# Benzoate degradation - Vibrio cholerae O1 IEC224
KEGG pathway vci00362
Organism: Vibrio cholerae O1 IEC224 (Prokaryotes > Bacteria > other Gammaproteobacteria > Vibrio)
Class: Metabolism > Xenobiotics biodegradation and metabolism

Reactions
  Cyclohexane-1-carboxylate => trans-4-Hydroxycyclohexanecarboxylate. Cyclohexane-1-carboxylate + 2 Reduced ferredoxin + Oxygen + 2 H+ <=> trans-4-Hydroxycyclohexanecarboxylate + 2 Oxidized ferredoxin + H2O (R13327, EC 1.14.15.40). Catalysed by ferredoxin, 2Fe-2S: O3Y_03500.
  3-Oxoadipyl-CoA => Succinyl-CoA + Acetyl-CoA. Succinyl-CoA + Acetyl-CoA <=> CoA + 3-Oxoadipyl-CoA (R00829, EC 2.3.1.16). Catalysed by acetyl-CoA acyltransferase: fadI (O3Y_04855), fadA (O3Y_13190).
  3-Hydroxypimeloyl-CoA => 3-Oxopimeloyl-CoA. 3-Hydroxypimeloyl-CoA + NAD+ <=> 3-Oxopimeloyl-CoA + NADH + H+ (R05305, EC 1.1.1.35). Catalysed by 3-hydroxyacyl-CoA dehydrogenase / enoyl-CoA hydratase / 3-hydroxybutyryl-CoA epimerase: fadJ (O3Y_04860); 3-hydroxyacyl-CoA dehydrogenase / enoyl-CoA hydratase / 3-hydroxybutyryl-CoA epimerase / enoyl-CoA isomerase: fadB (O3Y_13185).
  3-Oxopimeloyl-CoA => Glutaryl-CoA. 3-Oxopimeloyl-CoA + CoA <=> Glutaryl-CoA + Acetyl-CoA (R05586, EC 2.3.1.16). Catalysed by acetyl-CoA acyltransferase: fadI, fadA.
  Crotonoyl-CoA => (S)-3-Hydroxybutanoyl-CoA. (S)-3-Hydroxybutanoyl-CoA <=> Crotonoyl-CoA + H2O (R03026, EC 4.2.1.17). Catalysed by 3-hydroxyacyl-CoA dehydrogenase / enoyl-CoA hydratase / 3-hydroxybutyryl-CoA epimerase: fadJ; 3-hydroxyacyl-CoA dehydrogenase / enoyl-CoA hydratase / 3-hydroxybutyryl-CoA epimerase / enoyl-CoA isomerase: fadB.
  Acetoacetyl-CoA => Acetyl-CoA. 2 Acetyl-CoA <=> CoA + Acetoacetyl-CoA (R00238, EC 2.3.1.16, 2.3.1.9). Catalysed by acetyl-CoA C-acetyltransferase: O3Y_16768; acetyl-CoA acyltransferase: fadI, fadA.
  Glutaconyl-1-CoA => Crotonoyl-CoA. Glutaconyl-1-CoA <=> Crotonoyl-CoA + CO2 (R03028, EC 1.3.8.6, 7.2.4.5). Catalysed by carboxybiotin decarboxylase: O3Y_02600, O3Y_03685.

Task to complete
Return the lines of the listing where the string "Vibrio" appears.

Output of the exercise
# Benzoate degradation - Vibrio cholerae O1 IEC224
Organism: Vibrio cholerae O1 IEC224 (Prokaryotes > Bacteria > other Gammaproteobacteria > Vibrio)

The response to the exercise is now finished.